- _Assignment_: Using the data beneath this instruction, retype only the lines from the one that contains "MetaNetX MNXR31648" down to the one that contains "Organism: Galdieria sulphuraria", both included, exactly as they appear.

- _Study material_:
********************

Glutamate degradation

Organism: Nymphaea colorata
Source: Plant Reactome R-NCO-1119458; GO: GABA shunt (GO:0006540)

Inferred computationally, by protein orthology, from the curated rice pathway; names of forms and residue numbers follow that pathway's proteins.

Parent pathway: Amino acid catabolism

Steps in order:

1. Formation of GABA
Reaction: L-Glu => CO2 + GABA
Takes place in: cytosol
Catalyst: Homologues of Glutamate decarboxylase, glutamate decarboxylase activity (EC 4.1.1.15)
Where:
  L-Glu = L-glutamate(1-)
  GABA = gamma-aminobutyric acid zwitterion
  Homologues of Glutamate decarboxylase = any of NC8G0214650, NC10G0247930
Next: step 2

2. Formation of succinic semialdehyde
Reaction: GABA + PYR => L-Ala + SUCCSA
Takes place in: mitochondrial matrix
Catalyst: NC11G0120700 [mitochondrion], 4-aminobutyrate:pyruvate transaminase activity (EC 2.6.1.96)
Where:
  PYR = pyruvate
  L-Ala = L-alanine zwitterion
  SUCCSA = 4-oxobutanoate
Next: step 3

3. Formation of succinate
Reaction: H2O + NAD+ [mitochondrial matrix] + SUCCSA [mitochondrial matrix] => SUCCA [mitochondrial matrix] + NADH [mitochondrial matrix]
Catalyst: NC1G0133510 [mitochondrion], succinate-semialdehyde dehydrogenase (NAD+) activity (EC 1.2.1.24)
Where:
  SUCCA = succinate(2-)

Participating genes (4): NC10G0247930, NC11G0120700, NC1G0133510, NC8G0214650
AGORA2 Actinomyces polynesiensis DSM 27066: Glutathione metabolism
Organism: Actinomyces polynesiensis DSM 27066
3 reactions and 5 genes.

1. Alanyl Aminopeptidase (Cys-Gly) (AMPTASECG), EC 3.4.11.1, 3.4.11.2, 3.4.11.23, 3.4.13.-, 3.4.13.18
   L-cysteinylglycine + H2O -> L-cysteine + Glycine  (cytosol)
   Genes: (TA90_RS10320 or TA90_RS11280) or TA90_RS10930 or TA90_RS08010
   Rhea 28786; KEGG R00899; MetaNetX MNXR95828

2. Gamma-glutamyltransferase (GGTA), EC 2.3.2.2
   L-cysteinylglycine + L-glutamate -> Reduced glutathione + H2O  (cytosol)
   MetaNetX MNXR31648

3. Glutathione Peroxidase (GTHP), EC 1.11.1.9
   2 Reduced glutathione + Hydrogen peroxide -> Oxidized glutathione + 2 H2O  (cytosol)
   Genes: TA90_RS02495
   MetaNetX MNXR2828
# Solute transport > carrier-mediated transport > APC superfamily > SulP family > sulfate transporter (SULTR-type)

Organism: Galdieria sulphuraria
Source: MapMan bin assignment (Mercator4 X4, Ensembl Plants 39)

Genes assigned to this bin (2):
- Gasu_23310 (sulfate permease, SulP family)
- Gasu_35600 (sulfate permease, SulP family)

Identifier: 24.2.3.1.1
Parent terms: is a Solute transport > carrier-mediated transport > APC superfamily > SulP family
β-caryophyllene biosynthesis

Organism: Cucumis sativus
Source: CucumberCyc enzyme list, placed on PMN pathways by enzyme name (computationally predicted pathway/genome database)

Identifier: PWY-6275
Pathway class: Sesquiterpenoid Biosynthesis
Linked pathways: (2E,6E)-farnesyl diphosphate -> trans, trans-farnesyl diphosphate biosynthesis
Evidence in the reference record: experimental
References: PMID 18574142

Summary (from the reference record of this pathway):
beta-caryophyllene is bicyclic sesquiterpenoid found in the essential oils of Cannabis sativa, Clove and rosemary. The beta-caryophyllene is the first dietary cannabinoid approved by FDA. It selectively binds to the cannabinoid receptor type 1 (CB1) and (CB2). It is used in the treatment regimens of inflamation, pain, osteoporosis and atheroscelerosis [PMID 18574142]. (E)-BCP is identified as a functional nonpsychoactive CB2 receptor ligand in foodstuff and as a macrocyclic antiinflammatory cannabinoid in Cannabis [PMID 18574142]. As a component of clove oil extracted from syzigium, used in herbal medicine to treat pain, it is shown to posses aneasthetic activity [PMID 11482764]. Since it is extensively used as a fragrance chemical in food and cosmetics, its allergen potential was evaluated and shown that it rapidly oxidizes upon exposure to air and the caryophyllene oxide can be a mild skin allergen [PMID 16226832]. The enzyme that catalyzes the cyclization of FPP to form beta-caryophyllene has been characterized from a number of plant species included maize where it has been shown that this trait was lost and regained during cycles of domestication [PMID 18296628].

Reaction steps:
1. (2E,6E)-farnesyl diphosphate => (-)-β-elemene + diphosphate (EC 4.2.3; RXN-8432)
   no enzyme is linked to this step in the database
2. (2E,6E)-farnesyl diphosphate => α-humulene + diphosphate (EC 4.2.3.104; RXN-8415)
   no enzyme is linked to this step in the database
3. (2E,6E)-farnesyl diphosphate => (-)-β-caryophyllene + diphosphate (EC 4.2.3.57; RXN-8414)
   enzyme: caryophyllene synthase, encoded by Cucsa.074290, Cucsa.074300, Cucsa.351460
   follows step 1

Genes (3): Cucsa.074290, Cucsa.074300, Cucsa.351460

********************

- _Answer below_:
   MetaNetX MNXR31648

3. Glutathione Peroxidase (GTHP), EC 1.11.1.9
   2 Reduced glutathione + Hydrogen peroxide -> Oxidized glutathione + 2 H2O  (cytosol)
   Genes: TA90_RS02495
   MetaNetX MNXR2828
# Solute transport > carrier-mediated transport > APC superfamily > SulP family > sulfate transporter (SULTR-type)

Organism: Galdieria sulphuraria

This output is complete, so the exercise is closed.